Au lendemain de la parution de l’enquête du Monde sur la production, par l’entreprise russe Terneftegaz, codétenue par TotalEnergies, d’un condensat de gaz transformé ensuite en kérosène et utilisé par l’armée russe pour bombarder l’Ukraine, le ministre délégué chargé des transports, Clément Beaune, a appelé, jeudi 25 août, dans la matinée, à « faire la lumière » sur le rôle qu’occupe le pétrolier français en Russie. « C’est un sujet extrêmement sérieux, a expliqué M. Beaune sur France 2, donc il faut bien vérifier que, volontairement ou involontairement, il n’y ait pas détournement soit des sanctions, soit de l’énergie que des entreprises françaises ou d’autres produiraient. »

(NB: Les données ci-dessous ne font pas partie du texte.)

# Biosynthesis of nucleotide sugars - Lactobacillus crispatus
KEGG pathway lcr01250
Organism: Lactobacillus crispatus (Prokaryotes > Bacteria > Bacilli > Lactobacillus)
Class: Pathway map

## UDP-MurNAc biosynthesis, Fru-6P => UDP-MurNAc (module M00995, complete in this genome)
1) D-Fructose 6-phosphate => D-Glucosamine 6-phosphate. L-Glutamine + D-Fructose 6-phosphate <=> L-Glutamate + D-Glucosamine 6-phosphate (R00768, EC 2.6.1.16). Catalysed by glutamine---fructose-6-phosphate transaminase (isomerizing): glmS (LCRIS_00465).
2) D-Glucosamine 6-phosphate => alpha-D-Glucosamine 1-phosphate. alpha-D-Glucosamine 1-phosphate <=> D-Glucosamine 6-phosphate (R02060, EC 5.4.2.10). Catalysed by phosphoglucosamine mutase: glmM (LCRIS_00723).
3) alpha-D-Glucosamine 1-phosphate => N-Acetyl-alpha-D-glucosamine 1-phosphate. Acetyl-CoA + alpha-D-Glucosamine 1-phosphate <=> CoA + N-Acetyl-alpha-D-glucosamine 1-phosphate (R05332, EC 2.3.1.157). Catalysed by bifunctional UDP-N-acetylglucosamine pyrophosphorylase / glucosamine-1-phosphate N-acetyltransferase: glmU (LCRIS_00223).
4) N-Acetyl-alpha-D-glucosamine 1-phosphate => UDP-N-acetyl-alpha-D-glucosamine. UTP + N-Acetyl-alpha-D-glucosamine 1-phosphate <=> Diphosphate + UDP-N-acetyl-alpha-D-glucosamine (R00416, EC 2.7.7.23). Catalysed by bifunctional UDP-N-acetylglucosamine pyrophosphorylase / glucosamine-1-phosphate N-acetyltransferase: glmU.
5) UDP-N-acetyl-alpha-D-glucosamine => UDP-N-acetyl-3-(1-carboxyvinyl)-D-glucosamine. Phosphoenolpyruvate + UDP-N-acetyl-alpha-D-glucosamine <=> UDP-N-acetyl-3-(1-carboxyvinyl)-D-glucosamine + Orthophosphate (R00660, EC 2.5.1.7). Catalysed by UDP-N-acetylglucosamine 1-carboxyvinyltransferase: murA (LCRIS_00233).
6) UDP-N-acetyl-3-(1-carboxyvinyl)-D-glucosamine => UDP-N-acetylmuramate. UDP-N-acetylmuramate + NAD+ <=> UDP-N-acetyl-3-(1-carboxyvinyl)-D-glucosamine + NADH + H+ (R03191, EC 1.3.1.98). Catalysed by UDP-N-acetylmuramate dehydrogenase: murB (LCRIS_00716). Alternatively: UDP-N-acetylmuramate + NADP+ <=> UDP-N-acetyl-3-(1-carboxyvinyl)-D-glucosamine + NADPH + H+ (R03192, EC 1.3.1.98). Catalysed by UDP-N-acetylmuramate dehydrogenase: murB.

## dTDP-L-Rha biosynthesis, Glc-1P => dTDP-L-Rha (module M00793, complete in this genome)
1) D-Glucose 1-phosphate => dTDP-glucose. dTTP + D-Glucose 1-phosphate <=> Diphosphate + dTDP-glucose (R02328, EC 2.7.7.24). Catalysed by glucose-1-phosphate thymidylyltransferase: rfbA (LCRIS_01735).
2) dTDP-glucose => dTDP-4-oxo-6-deoxy-D-glucose. dTDP-glucose <=> dTDP-4-oxo-6-deoxy-D-glucose + H2O (R06513, EC 4.2.1.46). Catalysed by dTDP-glucose 4,6-dehydratase: rfbB (LCRIS_01736).
3) dTDP-4-oxo-6-deoxy-D-glucose <=> dTDP-4-dehydro-beta-L-rhamnose (R06514, EC 5.1.3.13). Catalysed by dTDP-4-dehydrorhamnose 3,5-epimerase: rfbC (LCRIS_01734).
4) dTDP-4-dehydro-beta-L-rhamnose => dTDP-L-rhamnose. dTDP-L-rhamnose + NADP+ <=> dTDP-4-dehydro-beta-L-rhamnose + NADPH + H+ (R02777, EC 1.1.1.133). Catalysed by dTDP-4-dehydrorhamnose reductase: rfbD (LCRIS_01733).

## UDP-Gal biosynthesis, Gal => UDP-Gal (module M00554, complete in this genome)
1) alpha-D-Galactose => alpha-D-Galactose 1-phosphate. ATP + alpha-D-Galactose <=> ADP + alpha-D-Galactose 1-phosphate (R01092, EC 2.7.1.6). Catalysed by galactokinase: galK (LCRIS_01412).
2) alpha-D-Galactose 1-phosphate => UDP-alpha-D-galactose. UDP-glucose + alpha-D-Galactose 1-phosphate <=> D-Glucose 1-phosphate + UDP-alpha-D-galactose (R00955, EC 2.7.7.12). Catalysed by UDPglucose--hexose-1-phosphate uridylyltransferase: galT (LCRIS_01411).

## UDP-Galf biosynthesis, UDP-Glc => UDP-Galf (module M01004, complete in this genome)
1) UDP-glucose <=> UDP-alpha-D-galactose (R00291, EC 5.1.3.2). Catalysed by UDP-glucose 4-epimerase: galE (LCRIS_01418).
2) UDP-alpha-D-galactose <=> UDP-alpha-D-galactofuranose (R00505, EC 5.4.99.9). Catalysed by UDP-galactopyranose mutase: glf (LCRIS_01752).

## UDP-Glc biosynthesis, Glc => UDP-Glc (module M00549, partly present)
1) alpha-D-Glucose => alpha-D-Glucose 6-phosphate. Reaction R01786 or R02189. No gene of this genome is placed on this step.
2) alpha-D-Glucose 6-phosphate => D-Glucose 1-phosphate. D-Glucose 1-phosphate <=> alpha-D-Glucose 6-phosphate (R00959, EC 5.4.2.2). Catalysed by phosphoglucomutase: pgm2 (LCRIS_00689).
3) D-Glucose 1-phosphate => UDP-glucose. UTP + D-Glucose 1-phosphate <=> Diphosphate + UDP-glucose (R00289, EC 2.7.7.9). Catalysed by UTP--glucose-1-phosphate uridylyltransferase: galU (LCRIS_00629).

## Further reactions
D-Fructose 6-phosphate <=> D-Mannose 6-phosphate. D-Mannose 6-phosphate <=> D-Fructose 6-phosphate (R00772, EC 5.3.1.8). Catalysed by mannose-6-phosphate isomerase: manA (LCRIS_00749).
UDP-N-acetyl-alpha-D-glucosamine <=> UDP-N-acetyl-D-mannosamine (R00420, EC 5.1.3.14). Catalysed by UDP-N-acetylglucosamine 2-epimerase (non-hydrolysing): wecB (LCRIS_00624).
alpha-D-Glucose 6-phosphate <=> D-Fructose 6-phosphate (R13199, EC 5.3.1.9). Catalysed by glucose-6-phosphate isomerase: pgi (LCRIS_00755).
UDP-L-arabinose <=> UDP-L-arabinofuranose (R09009, EC 5.4.99.9). Catalysed by UDP-galactopyranose mutase: glf.
D-Fructose => D-Fructose 6-phosphate. ATP + D-Fructose <=> ADP + D-Fructose 6-phosphate (R00760, EC 2.7.1.4). Catalysed by fructokinase: scrK (LCRIS_00018).

## Modules complete in this genome
UDP-Gal biosynthesis, Gal => UDP-Gal (M00554)
dTDP-L-Rha biosynthesis, Glc-1P => dTDP-L-Rha (M00793)
UDP-GlcNAc biosynthesis, prokaryotes, Fru-6P => UDP-GlcNAc (M00909)
UDP-MurNAc biosynthesis, Fru-6P => UDP-MurNAc (M00995)
UDP-Galf biosynthesis, UDP-Glc => UDP-Galf (M01004)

En s’appuyant sur une enquête de Global Witness ainsi que sur la base de données financières Refinitiv, Le Monde a remonté la chaîne d’approvisionnement en kérosène de deux bases militaires (Morozovskaïa et Malchevo), jusqu’au gisement de gaz de Termokarstovoïe, en Sibérie, codétenu par TotalEnergies et où sont extraits des condensats de gaz, un hydrocarbure léger. Ces bases abritent chacune un escadron d’avions de combat multirôle, accusés, par Amnesty International et Human Rights Watch, d’avoir frappé la population civile ukrainienne, notamment lors du bombardement du Théâtre de Marioupol, qui aurait causé la mort de centaines de personnes, le 16 mars.
Rôle auparavant minimisé
Vendredi matin, le géant pétrolier a publié un communiqué dans lequel il affirme que tous les condensats de gaz sortis de terre par sa coentreprise Terneftegaz et stabilisés dans l’usine de son partenaire russe Novatek sont livrés au complexe industriel de Ust-Luga pour être transformés en « une série de produits dont du kérosène qui est exclusivement exporté hors de Russie et ce jet fuel [carburant pour avion] n’a pas les certificats nécessaires pour être vendu sur le marché russe ». Et le groupe français d’en conclure : « Les allégations de certains médias et les appels à enquêter sur les activités de TotalEnergies dans nos sociétés conjointes n’ont absolument aucune base factuelle. »
TotalEnergies reconnaît toutefois que l’usine de Novatek, partenaire dont il est actionnaire, « contribue également à stabiliser les condensats d’autres producteurs russes ». Ce qui signifie qu’ils peuvent servir à fabriquer du carburant pour d’autres clients, notamment l’armée. « Alors que les faits sont clairs, ces nouvelles déclarations de TotalEnergies contredisent les précédentes, lorsque le groupe affirmait que tous les liquides de gaz et condensats étaient traités ensemble dans l’usine de Purovsky, réagit Global Witness, ce qui rend d’autant plus nécessaire le lancement d’une enquête. »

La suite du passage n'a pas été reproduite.